EXERCISE INPUT ->

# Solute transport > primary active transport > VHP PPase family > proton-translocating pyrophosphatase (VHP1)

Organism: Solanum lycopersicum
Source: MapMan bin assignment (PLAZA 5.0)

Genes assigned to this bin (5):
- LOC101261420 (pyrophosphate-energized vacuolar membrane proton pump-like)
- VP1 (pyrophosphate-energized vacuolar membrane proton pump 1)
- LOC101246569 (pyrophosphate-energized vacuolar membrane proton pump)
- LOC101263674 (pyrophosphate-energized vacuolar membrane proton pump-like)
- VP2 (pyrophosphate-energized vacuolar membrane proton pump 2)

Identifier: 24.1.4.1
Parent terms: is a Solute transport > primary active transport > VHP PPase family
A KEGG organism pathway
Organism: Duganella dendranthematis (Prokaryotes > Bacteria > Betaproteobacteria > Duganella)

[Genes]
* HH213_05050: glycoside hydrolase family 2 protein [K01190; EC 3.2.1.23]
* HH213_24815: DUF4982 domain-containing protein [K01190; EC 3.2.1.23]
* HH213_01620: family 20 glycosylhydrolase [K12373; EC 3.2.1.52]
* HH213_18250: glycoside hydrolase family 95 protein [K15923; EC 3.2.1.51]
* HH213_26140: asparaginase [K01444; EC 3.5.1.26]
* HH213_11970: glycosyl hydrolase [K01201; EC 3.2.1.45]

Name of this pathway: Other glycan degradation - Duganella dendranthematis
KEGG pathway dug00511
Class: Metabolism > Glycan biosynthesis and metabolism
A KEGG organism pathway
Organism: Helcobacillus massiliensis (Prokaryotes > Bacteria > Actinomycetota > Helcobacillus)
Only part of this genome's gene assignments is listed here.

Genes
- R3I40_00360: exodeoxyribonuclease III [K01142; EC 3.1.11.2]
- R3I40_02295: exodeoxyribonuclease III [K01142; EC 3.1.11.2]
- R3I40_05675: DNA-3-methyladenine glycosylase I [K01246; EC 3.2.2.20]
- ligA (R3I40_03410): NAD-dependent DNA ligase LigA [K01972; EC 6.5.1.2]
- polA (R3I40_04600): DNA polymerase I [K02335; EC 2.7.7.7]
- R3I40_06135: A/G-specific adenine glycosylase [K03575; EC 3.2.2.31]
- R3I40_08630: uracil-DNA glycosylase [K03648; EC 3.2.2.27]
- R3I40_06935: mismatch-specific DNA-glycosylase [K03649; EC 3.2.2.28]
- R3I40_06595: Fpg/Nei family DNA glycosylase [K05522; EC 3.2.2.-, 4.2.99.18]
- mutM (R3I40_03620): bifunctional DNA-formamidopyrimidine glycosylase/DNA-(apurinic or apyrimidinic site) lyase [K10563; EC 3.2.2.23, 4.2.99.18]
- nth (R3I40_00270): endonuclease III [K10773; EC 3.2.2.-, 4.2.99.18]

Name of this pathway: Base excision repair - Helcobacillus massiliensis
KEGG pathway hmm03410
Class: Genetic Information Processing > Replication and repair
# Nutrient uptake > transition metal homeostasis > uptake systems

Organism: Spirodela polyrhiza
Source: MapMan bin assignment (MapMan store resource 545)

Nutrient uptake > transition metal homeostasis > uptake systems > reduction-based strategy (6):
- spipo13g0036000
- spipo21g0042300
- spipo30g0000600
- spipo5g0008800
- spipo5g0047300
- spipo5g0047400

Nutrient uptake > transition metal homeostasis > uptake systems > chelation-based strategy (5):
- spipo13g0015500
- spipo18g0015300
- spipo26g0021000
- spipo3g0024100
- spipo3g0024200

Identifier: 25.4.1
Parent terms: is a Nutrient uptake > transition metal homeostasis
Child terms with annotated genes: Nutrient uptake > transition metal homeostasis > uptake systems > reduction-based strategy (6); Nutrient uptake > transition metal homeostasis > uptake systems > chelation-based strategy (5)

---

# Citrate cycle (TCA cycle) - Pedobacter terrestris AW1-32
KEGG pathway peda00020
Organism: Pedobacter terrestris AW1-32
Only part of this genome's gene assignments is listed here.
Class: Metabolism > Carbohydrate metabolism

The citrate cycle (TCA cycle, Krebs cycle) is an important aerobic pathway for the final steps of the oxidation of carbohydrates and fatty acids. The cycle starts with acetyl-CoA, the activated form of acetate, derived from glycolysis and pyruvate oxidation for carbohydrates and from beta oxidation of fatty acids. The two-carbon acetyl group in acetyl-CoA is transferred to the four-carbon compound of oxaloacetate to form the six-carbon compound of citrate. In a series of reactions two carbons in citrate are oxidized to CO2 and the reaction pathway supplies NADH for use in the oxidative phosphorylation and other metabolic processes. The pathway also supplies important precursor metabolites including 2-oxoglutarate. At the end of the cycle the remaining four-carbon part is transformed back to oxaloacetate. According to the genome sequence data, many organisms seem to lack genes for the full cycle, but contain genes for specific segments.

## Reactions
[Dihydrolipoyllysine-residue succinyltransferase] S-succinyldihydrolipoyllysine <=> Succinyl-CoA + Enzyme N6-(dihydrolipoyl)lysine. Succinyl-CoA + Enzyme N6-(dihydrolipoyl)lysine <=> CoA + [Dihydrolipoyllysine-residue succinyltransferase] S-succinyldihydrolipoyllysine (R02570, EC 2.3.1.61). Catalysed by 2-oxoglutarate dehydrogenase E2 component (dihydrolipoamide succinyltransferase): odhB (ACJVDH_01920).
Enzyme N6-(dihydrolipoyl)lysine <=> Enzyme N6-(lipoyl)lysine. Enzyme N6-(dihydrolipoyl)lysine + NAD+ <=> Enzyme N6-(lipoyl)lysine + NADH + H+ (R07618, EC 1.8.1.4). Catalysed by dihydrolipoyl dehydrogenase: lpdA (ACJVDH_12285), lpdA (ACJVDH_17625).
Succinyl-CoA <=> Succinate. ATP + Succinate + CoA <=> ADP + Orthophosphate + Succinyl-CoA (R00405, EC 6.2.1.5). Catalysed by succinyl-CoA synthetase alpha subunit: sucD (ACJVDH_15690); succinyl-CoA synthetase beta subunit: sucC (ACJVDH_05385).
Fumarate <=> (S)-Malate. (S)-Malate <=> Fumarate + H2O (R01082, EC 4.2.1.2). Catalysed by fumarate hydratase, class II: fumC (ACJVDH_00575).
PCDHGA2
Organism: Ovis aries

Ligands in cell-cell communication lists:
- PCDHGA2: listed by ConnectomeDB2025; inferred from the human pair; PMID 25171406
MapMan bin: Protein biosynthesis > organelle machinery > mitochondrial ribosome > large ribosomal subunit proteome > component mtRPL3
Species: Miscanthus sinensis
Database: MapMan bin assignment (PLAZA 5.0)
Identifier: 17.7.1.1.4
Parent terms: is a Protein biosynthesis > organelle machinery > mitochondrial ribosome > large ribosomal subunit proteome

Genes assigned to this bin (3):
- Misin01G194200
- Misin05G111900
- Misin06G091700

...

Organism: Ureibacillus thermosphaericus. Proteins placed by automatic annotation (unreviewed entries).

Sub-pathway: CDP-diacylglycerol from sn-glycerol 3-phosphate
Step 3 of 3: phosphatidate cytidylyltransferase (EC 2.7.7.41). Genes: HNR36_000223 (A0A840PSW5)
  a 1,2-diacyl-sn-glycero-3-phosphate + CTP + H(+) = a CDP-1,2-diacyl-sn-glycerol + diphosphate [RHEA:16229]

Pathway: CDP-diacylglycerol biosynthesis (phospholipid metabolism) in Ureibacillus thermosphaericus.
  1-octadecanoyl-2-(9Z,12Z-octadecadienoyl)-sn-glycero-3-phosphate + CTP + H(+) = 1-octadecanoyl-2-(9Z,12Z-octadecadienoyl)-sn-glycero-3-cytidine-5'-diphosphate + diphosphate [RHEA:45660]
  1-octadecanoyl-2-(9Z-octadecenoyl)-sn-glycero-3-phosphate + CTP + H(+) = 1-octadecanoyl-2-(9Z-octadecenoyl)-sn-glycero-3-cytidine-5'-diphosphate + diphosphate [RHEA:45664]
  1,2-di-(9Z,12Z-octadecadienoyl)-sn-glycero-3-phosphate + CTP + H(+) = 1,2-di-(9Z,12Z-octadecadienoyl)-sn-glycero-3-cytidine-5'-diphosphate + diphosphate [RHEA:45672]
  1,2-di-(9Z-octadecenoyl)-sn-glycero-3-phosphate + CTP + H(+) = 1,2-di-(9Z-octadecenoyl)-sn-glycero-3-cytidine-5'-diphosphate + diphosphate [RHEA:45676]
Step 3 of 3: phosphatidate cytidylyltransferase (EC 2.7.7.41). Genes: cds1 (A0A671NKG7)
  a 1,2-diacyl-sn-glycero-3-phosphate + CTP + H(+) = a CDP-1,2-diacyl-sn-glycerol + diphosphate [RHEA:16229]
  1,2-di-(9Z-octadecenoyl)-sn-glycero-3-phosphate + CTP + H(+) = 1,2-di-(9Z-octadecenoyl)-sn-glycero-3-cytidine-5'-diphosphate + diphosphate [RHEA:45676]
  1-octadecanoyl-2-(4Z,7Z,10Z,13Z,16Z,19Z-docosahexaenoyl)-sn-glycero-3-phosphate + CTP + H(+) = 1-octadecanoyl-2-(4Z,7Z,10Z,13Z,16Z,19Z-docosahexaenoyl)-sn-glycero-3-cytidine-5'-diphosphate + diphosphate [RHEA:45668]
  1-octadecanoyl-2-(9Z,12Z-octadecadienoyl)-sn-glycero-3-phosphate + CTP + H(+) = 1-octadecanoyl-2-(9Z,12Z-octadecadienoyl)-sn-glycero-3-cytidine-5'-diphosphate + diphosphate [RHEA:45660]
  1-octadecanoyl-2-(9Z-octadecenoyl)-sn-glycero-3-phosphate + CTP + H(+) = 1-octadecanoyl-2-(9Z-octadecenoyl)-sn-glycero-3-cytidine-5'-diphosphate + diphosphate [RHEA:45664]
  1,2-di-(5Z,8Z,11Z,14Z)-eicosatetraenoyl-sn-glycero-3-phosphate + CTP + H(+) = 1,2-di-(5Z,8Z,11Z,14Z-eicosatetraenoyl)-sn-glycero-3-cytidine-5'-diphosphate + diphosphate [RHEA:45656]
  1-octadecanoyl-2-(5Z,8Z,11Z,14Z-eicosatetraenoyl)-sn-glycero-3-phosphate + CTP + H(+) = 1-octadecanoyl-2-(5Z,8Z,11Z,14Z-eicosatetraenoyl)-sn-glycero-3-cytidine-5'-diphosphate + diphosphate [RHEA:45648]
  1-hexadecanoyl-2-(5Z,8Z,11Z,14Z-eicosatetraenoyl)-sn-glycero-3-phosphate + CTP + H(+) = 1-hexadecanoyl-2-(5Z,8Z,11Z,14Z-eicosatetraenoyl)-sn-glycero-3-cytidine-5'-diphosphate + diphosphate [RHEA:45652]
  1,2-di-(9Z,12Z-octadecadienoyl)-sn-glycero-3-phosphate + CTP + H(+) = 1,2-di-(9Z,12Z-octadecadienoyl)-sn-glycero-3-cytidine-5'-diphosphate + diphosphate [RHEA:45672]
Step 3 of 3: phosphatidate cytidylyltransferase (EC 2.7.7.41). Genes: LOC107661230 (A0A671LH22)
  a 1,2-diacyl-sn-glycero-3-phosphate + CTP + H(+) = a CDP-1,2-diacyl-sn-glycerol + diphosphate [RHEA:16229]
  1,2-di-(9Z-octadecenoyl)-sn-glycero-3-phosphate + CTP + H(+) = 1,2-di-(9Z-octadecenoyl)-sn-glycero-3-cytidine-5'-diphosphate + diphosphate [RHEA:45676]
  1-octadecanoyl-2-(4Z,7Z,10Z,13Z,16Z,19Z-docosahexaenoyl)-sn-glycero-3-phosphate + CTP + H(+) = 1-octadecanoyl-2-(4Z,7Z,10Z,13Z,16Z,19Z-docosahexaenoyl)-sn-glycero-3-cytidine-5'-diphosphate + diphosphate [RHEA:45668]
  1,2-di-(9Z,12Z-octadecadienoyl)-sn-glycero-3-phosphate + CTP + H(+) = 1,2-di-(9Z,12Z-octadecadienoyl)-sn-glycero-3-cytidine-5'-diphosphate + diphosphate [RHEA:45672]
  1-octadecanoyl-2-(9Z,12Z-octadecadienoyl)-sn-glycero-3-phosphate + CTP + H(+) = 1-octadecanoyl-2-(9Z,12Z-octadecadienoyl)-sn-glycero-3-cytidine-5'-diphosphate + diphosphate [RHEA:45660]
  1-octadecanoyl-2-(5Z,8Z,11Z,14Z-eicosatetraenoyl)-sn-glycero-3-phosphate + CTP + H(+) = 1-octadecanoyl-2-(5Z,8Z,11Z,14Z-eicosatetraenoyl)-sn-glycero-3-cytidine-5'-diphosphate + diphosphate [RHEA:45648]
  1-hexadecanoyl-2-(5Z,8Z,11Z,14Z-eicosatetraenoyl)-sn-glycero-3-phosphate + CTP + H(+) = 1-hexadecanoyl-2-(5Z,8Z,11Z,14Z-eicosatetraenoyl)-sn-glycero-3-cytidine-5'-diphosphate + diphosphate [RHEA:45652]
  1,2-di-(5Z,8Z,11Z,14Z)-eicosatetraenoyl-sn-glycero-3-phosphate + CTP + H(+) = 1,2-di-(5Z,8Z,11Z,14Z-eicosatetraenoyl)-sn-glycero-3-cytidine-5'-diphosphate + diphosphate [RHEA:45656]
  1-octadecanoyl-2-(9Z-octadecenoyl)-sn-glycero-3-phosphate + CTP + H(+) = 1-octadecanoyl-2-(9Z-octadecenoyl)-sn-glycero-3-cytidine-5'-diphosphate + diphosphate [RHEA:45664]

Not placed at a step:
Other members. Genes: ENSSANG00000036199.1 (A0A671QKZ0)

DESCRIPTION OF THE TASK -> Your answer should consist only of the lines above between the line holding "- spipo18g0015300" and the line holding "Child terms with", inclusive, each transcribed exactly.

FINAL ANSWER ->
- spipo18g0015300
- spipo26g0021000
- spipo3g0024100
- spipo3g0024200

Identifier: 25.4.1
Parent terms: is a Nutrient uptake > transition metal homeostasis
Child terms with annotated genes: Nutrient uptake > transition metal homeostasis > uptake systems > reduction-based strategy (6); Nutrient uptake > transition metal homeostasis > uptake systems > chelation-based strategy (5)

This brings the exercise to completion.